We were a day and a half into potty training and morale was low. With no progress in sight it felt like my world was spinning down into chaos. It was my craziest, busiest month to date. I felt like I had been shoved dozens of plates to keep spinning in the air. And of course, in the middle of everything we were potty training. New big girl bed. Big Deadlines. Traveling for work every weekend. No more morning nap. Several waves of sickness. Heavy things on my heart. Teething. Little sleep. It was a very "woe is me" moment.
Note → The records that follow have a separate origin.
Gene set: CPC006 HEPG2 6H-temsirolimus [ci779]-10.0
Species: Homo sapiens
Database: Enrichr library LINCS L1000 Chem Pert
Set type: genes differentially expressed after treatment with a drug or compound
Resource: https://clue.io/

Up-regulated or higher (83):
- ABCA5 (ATP binding cassette subfamily A member 5)
- ABCA6 (ATP binding cassette subfamily A member 6)
- ABI2 (abl interactor 2)
- ADGRE5 (adhesion G protein-coupled receptor E5)
- ADH5 (alcohol dehydrogenase 5 (class III), chi polypeptide)
- AKAP13 (A-kinase anchoring protein 13)
- ALOX5AP (arachidonate 5-lipoxygenase activating protein)
- ANGPT2 (angiopoietin 2)
- ANKRD12 (ankyrin repeat domain 12)
- AP3D1 (adaptor related protein complex 3 subunit delta 1)
- AP3S2 (adaptor related protein complex 3 subunit sigma 2)
- APOOL (apolipoprotein O like)
- ARFGEF1 (ARF guanine nucleotide exchange factor 1)
- ARL4C (ARF like GTPase 4C)
- ASPN (asporin)
- ASRGL1 (asparaginase and isoaspartyl peptidase 1)
- BCR (BCR activator of RhoGEF and GTPase)
- C1orf56 (chromosome 1 open reading frame 56)
- C5 (complement C5)
- CACNB1 (calcium voltage-gated channel auxiliary subunit beta 1)
- CASKIN2 (CASK interacting protein 2)
- CCDC144A (coiled-coil domain containing 144A)
- CCL25 (C-C motif chemokine ligand 25)
- CCL5 (C-C motif chemokine ligand 5)
- CD209 (CD209 molecule)
- CD81 (CD81 molecule)
- CDH3 (cadherin 3)
- CDHR1 (cadherin related family member 1)
- CELF2 (CUGBP Elav-like family member 2)
- CENPN (centromere protein N)
- CEP76 (centrosomal protein 76)
- CEP97 (centrosomal protein 97)
- CLN3 (CLN3 lysosomal/endosomal transmembrane protein, battenin)
- CNOT6 (CCR4-NOT transcription complex subunit 6)
- COMMD4 (COMM domain containing 4)
- CPD (carboxypeptidase D)
- CREB1 (cAMP responsive element binding protein 1)
- CRIPT (CXXC repeat containing interactor of PDZ3 domain)
- DEFB1 (defensin beta 1)
- DHX9 (DExH-box helicase 9)
- DIAPH1 (diaphanous related formin 1)
- DYNLT3 (dynein light chain Tctex-type 3)
- EAF2 (ELL associated factor 2)
- ECPAS (Ecm29 proteasome adaptor and scaffold)
- EIF3M (eukaryotic translation initiation factor 3 subunit M)
- ELK4 (ETS transcription factor ELK4)
- EPN2 (epsin 2)
- EPS8 (EGFR pathway substrate 8, signaling adaptor)
- ERLIN1 (ER lipid raft associated 1)
- FFAR2 (free fatty acid receptor 2)
- HOXB8 (homeobox B8)
- ITGB3 (integrin subunit beta 3)
- JUN (Jun proto-oncogene, AP-1 transcription factor subunit)
- KIAA0319L (KIAA0319 like)
- KIF15 (kinesin family member 15)
- LOXL3 (lysyl oxidase like 3)
- MAPKBP1 (mitogen-activated protein kinase binding protein 1)
- MISP (mitotic spindle positioning)
- MLN (motilin)
- MVB12B (multivesicular body subunit 12B)
- NPBWR2 (neuropeptides B and W receptor 2)
- NPHP4 (nephrocystin 4)
- NPRL3 (NPR3 like, GATOR1 complex subunit)
- NR2F6 (nuclear receptor subfamily 2 group F member 6)
- NRG1 (neuregulin 1)
- PAX4 (paired box 4)
- PGGHG (protein-glucosylgalactosylhydroxylysine glucosidase)
- PMP22 (peripheral myelin protein 22)
- PMPCA (peptidase, mitochondrial processing subunit alpha)
- PNLIPRP2 (pancreatic lipase related protein 2 (gene/pseudogene))
- PRKAG2 (protein kinase AMP-activated non-catalytic subunit gamma 2)
- PTK2B (protein tyrosine kinase 2 beta)
- PWP1 (PWP1 homolog, endonuclein)
- RARB (retinoic acid receptor beta)
- RBM15B (RNA binding motif protein 15B)
- RPA2 (replication protein A2)
- SLC25A13 (solute carrier family 25 member 13)
- SLC5A6 (solute carrier family 5 member 6)
- ST3GAL6 (ST3 beta-galactoside alpha-2,3-sialyltransferase 6)
- SYNGR3 (synaptogyrin 3)
- TCTN3 (tectonic family member 3)
- TDRD3 (tudor domain containing 3)
- XK (X-linked Kx blood group antigen, Kell and VPS13A binding protein)

Down-regulated or lower (33):
- ACAA2 (acetyl-CoA acyltransferase 2)
- ALDH6A1 (aldehyde dehydrogenase 6 family member A1)
- ANAPC5 (anaphase promoting complex subunit 5)
- ARHGAP15 (Rho GTPase activating protein 15)
- ARHGDIA (Rho GDP dissociation inhibitor alpha)
- ATF7IP (activating transcription factor 7 interacting protein)
- ATP9A (ATPase phospholipid transporting 9A)
- ATRX (ATRX chromatin remodeler)
- AVEN (apoptosis and caspase activation inhibitor)
- BATF (basic leucine zipper ATF-like transcription factor)
- BAZ2A (bromodomain adjacent to zinc finger domain 2A)
- BZW1 (basic leucine zipper and W2 domains 1)
- CD164 (CD164 molecule)
- CNOT4 (CCR4-NOT transcription complex subunit 4)
- CORO1A (coronin 1A)
- CYP39A1 (cytochrome P450 family 39 subfamily A member 1)
- DDB2 (damage specific DNA binding protein 2)
- DNAJC1 (DnaJ heat shock protein family (Hsp40) member C1)
- GP2 (glycoprotein 2)
- HADHA (hydroxyacyl-CoA dehydrogenase trifunctional multienzyme complex subunit alpha)
- HUS1 (HUS1 checkpoint clamp component)
- LDAH (lipid droplet associated hydrolase)
- LMX1B (LIM homeobox transcription factor 1 beta)
- MARF1 (meiosis regulator and mRNA stability factor 1)
- NR4A3 (nuclear receptor subfamily 4 group A member 3)
- NRG1 (neuregulin 1)
- NXT1 (nuclear transport factor 2 like export factor 1)
- OR2W1 (olfactory receptor family 2 subfamily W member 1)
- PLEKHH3 (pleckstrin homology, MyTH4 and FERM domain containing H3)
- PPP2R3C (protein phosphatase 2 regulatory subunit B''gamma)
- RAB11FIP2 (RAB11 family interacting protein 2)
- TCP10L3 (t-complex 10 like 3 (pseudogene))
- TMEM267 (transmembrane protein 267)
Set: BRD-K35451338
Species: Homo sapiens
Database: Harmonizome dataset LINCS L1000 CMAP Chemical Perturbation Consensus Signatures
Set type: small molecule perturbation
Association: gene-small molecule associations by differential expression of gene following small molecule perturbation
Measurement: gene expression by L1000 assay

Increased expression (78):
- PIP4K2B (phosphatidylinositol-5-phosphate 4-kinase type 2 beta)
- ANKRD36 (ankyrin repeat domain 36)
- HCLS1 (hematopoietic cell-specific Lyn substrate 1)
- SLCO2B1 (solute carrier organic anion transporter family member 2B1)
- APLNR (apelin receptor)
- SIGLEC7 (sialic acid binding Ig like lectin 7)
- PLA2G15 (phospholipase A2 group XV)
- SPEN (spen family transcriptional repressor)
- F13A1 (coagulation factor XIII A chain)
- TSPAN15 (tetraspanin 15)
- CCDC88A (coiled-coil and HOOK domain protein 88A)
- ARHGAP26 (Rho GTPase activating protein 26)
- PSMB3 (proteasome 20S subunit beta 3)
- GAS7 (growth arrest specific 7)
- PCGF2 (polycomb group ring finger 2)
- CDK6 (cyclin dependent kinase 6)
- CWC25 (CWC25 spliceosome associated protein)
- XPNPEP1 (X-prolyl aminopeptidase 1)
- NSFL1C (NSFL1 cofactor)
- CRYBB1 (crystallin beta B1)
- FASTKD5 (FASTK mitochondrial RNA regulator 5)
- TYW2 (tRNA wybutosine-synthesizing protein 2)
- TRIM21 (tripartite motif containing 21)
- ESF1 (ESF1 nucleolar pre-rRNA processing protein)
- MYO1F (myosin IF)
- FCGR2A (Fc gamma receptor IIa)
- DGKG (diacylglycerol kinase gamma)
- PLAUR (plasminogen activator, urokinase receptor)
- SFI1 (SFI1 centrin binding protein)
- ITCH (itchy E3 ubiquitin protein ligase)
- TLL2 (tolloid like 2)
- PROS1 (protein S)
- ARHGEF40 (Rho guanine nucleotide exchange factor 40)
- ACACA (acetyl-CoA carboxylase alpha)
- CDK12 (cyclin dependent kinase 12)
- LZTS1 (leucine zipper tumor suppressor 1)
- NLRP2 (NLR family pyrin domain containing 2)
- ZNF133 (zinc finger protein 133)
- NCF4 (neutrophil cytosolic factor 4)
- SNORA21 (small nucleolar RNA, H/ACA box 21)
- CLEC11A (C-type lectin domain containing 11A)
- LZTS3 (leucine zipper tumor suppressor family member 3)
- HOMER3 (homer scaffold protein 3)
- ATRN (attractin)
- PLEKHA8P1 (pleckstrin homology domain containing A8 pseudogene 1)
- TREM2 (triggering receptor expressed on myeloid cells 2)
- NCKAP1L (NCK associated protein 1 like)
- ADD3 (adducin 3)
- RSRC1 (arginine and serine rich coiled-coil 1)
- ZDHHC14 (zDHHC palmitoyltransferase 14)
- EN2 (engrailed homeobox 2)
- DPM3 (dolichyl-phosphate mannosyltransferase subunit 3, regulatory)
- FKBP9 (FKBP prolyl isomerase 9)
- ZNF136 (zinc finger protein 136)
- NDP (norrin cystine knot growth factor NDP)
- NAMPT (nicotinamide phosphoribosyltransferase)
- EXT2 (exostosin glycosyltransferase 2)
- DTNA (dystrobrevin alpha)
- TPST1 (tyrosylprotein sulfotransferase 1)
- SELPLG (selectin P ligand)
- PIK3CG (phosphatidylinositol-4,5-bisphosphate 3-kinase catalytic subunit gamma)
- SYNDIG1 (synapse differentiation inducing 1)
- SOCS7 (suppressor of cytokine signaling 7)
- KIAA1549L (KIAA1549 like)
- SLC2A5 (solute carrier family 2 member 5)
- H1-4 (H1.4 linker histone, cluster member)
- FRMD4B (FERM domain containing 4B)
- ADORA3 (adenosine A3 receptor)
- FAR2 (fatty acyl-CoA reductase 2)
- MXRA5 (matrix remodeling associated 5)
- UGGT1 (UDP-glucose glycoprotein glucosyltransferase 1)
- HOOK2 (hook microtubule tethering protein 2)
- TUBA1B (tubulin alpha 1b)
- TFDP2 (transcription factor Dp-2)
- P3H4 (prolyl 3-hydroxylase family member 4 (inactive))
- TUBA1C (tubulin alpha 1c)
- CNPY3 (canopy FGF signaling regulator 3)
- TASP1 (taspase 1)

Decreased expression (67):
- TES (testin LIM domain protein)
- TTC9 (tetratricopeptide repeat domain 9)
- MRPL36 (mitochondrial ribosomal protein L36)
- ABCA11P (ATP binding cassette subfamily A member 11, pseudogene)
- CASK (calcium/calmodulin dependent serine protein kinase)
- TAS2R7 (taste 2 receptor member 7)
- EPHA7 (EPH receptor A7)
- LRAT (lecithin retinol acyltransferase)
- NFATC3 (nuclear factor of activated T cells 3)
- CEP41 (centrosomal protein 41)
- GADD45G (growth arrest and DNA damage inducible gamma)
- SLC7A2 (solute carrier family 7 member 2)
- NPPA (natriuretic peptide A)
- NTAN1 (N-terminal asparagine amidase)
- GPRC5C (G protein-coupled receptor class C group 5 member C)
- SMAD3 (SMAD family member 3)
- IREB2 (iron responsive element binding protein 2)
- KCNK2 (potassium two pore domain channel subfamily K member 2)
- KCNA4 (potassium voltage-gated channel subfamily A member 4)
- SLC38A1 (solute carrier family 38 member 1)
- KIF14 (kinesin family member 14)
- GMCL1 (germ cell-less 1, spermatogenesis associated)
- PTTG1IP (PTTG1 interacting protein)
- VPS35 (VPS35 retromer complex component)
- CAV2 (caveolin 2)
- SLC2A2 (solute carrier family 2 member 2)
- C5AR2 (complement C5a receptor 2)
- MDFIC (MyoD family inhibitor domain containing)
- STAM2 (signal transducing adaptor molecule 2)
- ATP6V1D (ATPase H+ transporting V1 subunit D)
- TARBP1 (tRNA guanosine 2 -O-methyltransferase TARBP1)
- UXT (ubiquitously expressed prefoldin like chaperone)
- WAC (WW domain containing adaptor with coiled-coil)
- APPBP2 (amyloid beta precursor protein binding protein 2)
- NR1H4 (nuclear receptor subfamily 1 group H member 4)
- CCL15 (C-C motif chemokine ligand 15)
- SLC35D1 (solute carrier family 35 member D1)
- MAGEB3 (MAGE family member B3)
- FOXI1 (forkhead box I1)
- PREX2 (phosphatidylinositol-3,4,5-trisphosphate dependent Rac exchange factor 2)
- ZFAND5 (zinc finger AN1-type containing 5)
- CYP3A7 (cytochrome P450 family 3 subfamily A member 7)
- OTC (ornithine transcarbamylase)
- TRMT9B (tRNA methyltransferase 9B (putative))
- KIT (KIT proto-oncogene, receptor tyrosine kinase)
- SLC16A7 (solute carrier family 16 member 7)
- CTAGE1 (cutaneous T cell lymphoma-associated antigen 1)
- TSHZ2 (teashirt zinc finger homeobox 2)
- PAWR (pro-apoptotic WT1 regulator)
- FAM222B (family with sequence similarity 222 member B)
- TESPA1 (thymocyte expressed, positive selection associated 1)
- PAQR5 (progestin and adipoQ receptor family member 5)
- OGG1 (8-oxoguanine DNA glycosylase)
- IGFBP1 (insulin like growth factor binding protein 1)
- CCT5 (chaperonin containing TCP1 subunit 5)
- NFKB2 (nuclear factor kappa B subunit 2)
- WNT8B (Wnt family member 8B)
- POLDIP2 (DNA polymerase delta interacting protein 2)
- TMPRSS2 (transmembrane serine protease 2)
- ANGPTL3 (angiopoietin like 3)
- PTPN14 (protein tyrosine phosphatase non-receptor type 14)
- PPP2CA (protein phosphatase 2 catalytic subunit alpha)
- DCLRE1C (DNA cross-link repair 1C)
- FAM50B (family with sequence similarity 50 member B)
- ZNF250 (zinc finger protein 250)
- PCBP2 (poly(rC) binding protein 2)
- OSMR (oncostatin M receptor)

In the midst of my pity party I find a text from my husband reading, "this too shall pass." Then I looked up at the bright sky, and felt the Spirit illuminate my heart like the sun shining down. Francis Chan once said that everyday he prays that God stamps eternity on his eyeballs. In the moment of frustration with all the chaos, that became my anthem. Stamp Eternity on my eyeballs, Lord. Will this season last? No. Once my perspective changed and my pride humbled, I could see my full hands as full of blessings. I need daily, minute by minute, breath by breath kind of grace like I’ve never needed before. It's a chance to lean on the power of Christ to get me through - what a joy! I won’t lie and say I don’t (almost daily) ask God how all the pieces are going to work out, how it’s all going to be done, and how I’m going to keep the plates spinning. But it is in these days, if my perspective is right, that I find the truest rest, as nuts as that sounds, smack-dab in the middle of all the spinning, going, doing, mothering, writing, working, investing, and whatever else. Looking to the eternal prize has changed the way I see the mundane, the tantrums, the potty training, the deadlines and whatever else comes. Every moment counts! Each date a chance to strive towards things that will last, and let go of the things that will pass away. And thus, my daily prayer has become - Stamp Eternity on my eyeballs.
- Read the following verses in your Bible or hover over each verse for quick reference: Colossians 3:2-3 and Psalm 39:4-5.
- How do you encourage yourself when things seem overwhelming?